_WORK REQUEST_
The lines to reproduce run from the one containing "SUCOAS: succinyl-CoA synthetase" through the final line of the entries; write them out exactly and add nothing.

* * * * *

AGORA2 Bacteroides uniformis ERR2221281: Citric acid cycle
Organism: Bacteroides uniformis ERR2221281
16 reactions and 14 genes.

reaction | equation | compartment | EC | gene rule | PMID
ACONTa: aconitase (half-reaction A, Citrate hydro-lyase) | Citrate ⇌ cis-Aconitate + H2O | cytosol | 4.2.1.3 | ERR2221281.contigs.RAST.CDS.643 and unknown gene | -
ACONTb: aconitase (half-reaction B, Isocitrate hydro-lyase) | cis-Aconitate + H2O ⇌ Isocitrate | cytosol | 4.2.1.3 | unknown gene and ERR2221281.contigs.RAST.CDS.643 | -
ICDHx: isocitrate dehydrogenase NAD | Isocitrate + NAD+ ⇌ 2-Oxoglutarate + CO2 + NADH | cytosol | 1.1.1.41 | - | -
ICDHyr: isocitrate dehydrogenase (NADP) | Isocitrate + NADP+ ⇌ 2-Oxoglutarate + CO2 + NADPH | cytosol | 1.1.1.42 | - | -
OOR2r: 2-oxoglutarate synthase (rev) | CO2 + Reduced ferredoxin + Succinyl-CoA ⇌ 2-Oxoglutarate + CoA + Oxidized ferredoxin + H+ | cytosol | 1.2.7.3 | (ERR2221281.contigs.RAST.CDS.2601 or ERR2221281.contigs.RAST.CDS.569) or ERR2221281.contigs.RAST.CDS.2598 or (ERR2221281.contigs.RAST.CDS.570 or ERR2221281.contigs.RAST.CDS.2599) or ERR2221281.contigs.RAST.CDS.2602 | -
OAASr: Oxaloacetate synthase, reversible | Citrate + CoA + H+ ⇌ Acetyl-CoA + H2O + Oxaloacetate | cytosol | 2.3.3.1, 2.3.3.3, 4.1.3.7 | ERR2221281.contigs.RAST.CDS.641 | -
MDH: Malate Dehydrogenase | L-malate + NAD+ ⇌ H+ + NADH + Oxaloacetate | cytosol | 1.1.1.299, 1.1.1.37 | ERR2221281.contigs.RAST.CDS.761 or ERR2221281.contigs.RAST.CDS.2030 | -
PPCKr: phosphoenolpyruvate carboxykinase | ATP + Oxaloacetate ⇌ ADP + CO2 + Phosphoenolpyruvate | cytosol | 4.1.1.49 | ERR2221281.contigs.RAST.CDS.578 | -
SUCD4: succinate dehyrdogenase | FADH2 + Ubiquinone-8 ⇌ FAD + Ubiquinol-8 | cytosol | 1.3.99.1 | ERR2221281.contigs.RAST.CDS.289 and ERR2221281.contigs.RAST.CDS.288 | -
FRD2: fumarate reductase | Fumarate + Menaquinol 8 → Menaquinone 8 + Succinate | cytosol | 1.3.99.1 | ERR2221281.contigs.RAST.CDS.289 or (ERR2221281.contigs.RAST.CDS.288 and ERR2221281.contigs.RAST.CDS.289) | -
SUCD1: succinate dehydrogenase | FAD + Succinate ⇌ FADH2 + Fumarate | cytosol | 1.3.5.2 | unknown gene and ERR2221281.contigs.RAST.CDS.289 and ERR2221281.contigs.RAST.CDS.288 | -
FRD3: fumarate reductase | 2-Demethylmenaquinol 8 + Fumarate → 2-Demethylmenaquinone 8 + Succinate | cytosol | 1.3.99.1 | ERR2221281.contigs.RAST.CDS.289 or (ERR2221281.contigs.RAST.CDS.289 and ERR2221281.contigs.RAST.CDS.288) | -
SUCDi: succinate dehydrogenase (irreversible) | Ubiquinone-8 + Succinate → Fumarate + Ubiquinol-8 | cytosol | 1.3.5.2 | ERR2221281.contigs.RAST.CDS.289 or (ERR2221281.contigs.RAST.CDS.289 and ERR2221281.contigs.RAST.CDS.288) | -
FRD7: fumarate reductase | Fumarate + Ubiquinol-8 → Ubiquinone-8 + Succinate | cytosol | 1.3.99.1 | - | -
SUCOAS: succinyl-CoA synthetase (ADP-forming) | ATP + CoA + Succinate ⇌ ADP + phosphate + Succinyl-CoA | cytosol | 6.2.1.5 | - | -
FUM: Fumarase | Fumarate + H2O ⇌ L-malate | cytosol | 4.2.1.2 | ERR2221281.contigs.RAST.CDS.3202 | -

* * * * *

_WRITTEN SOLUTION_
SUCOAS: succinyl-CoA synthetase (ADP-forming) | ATP + CoA + Succinate ⇌ ADP + phosphate + Succinyl-CoA | cytosol | 6.2.1.5 | - | -
FUM: Fumarase | Fumarate + H2O ⇌ L-malate | cytosol | 4.2.1.2 | ERR2221281.contigs.RAST.CDS.3202 | -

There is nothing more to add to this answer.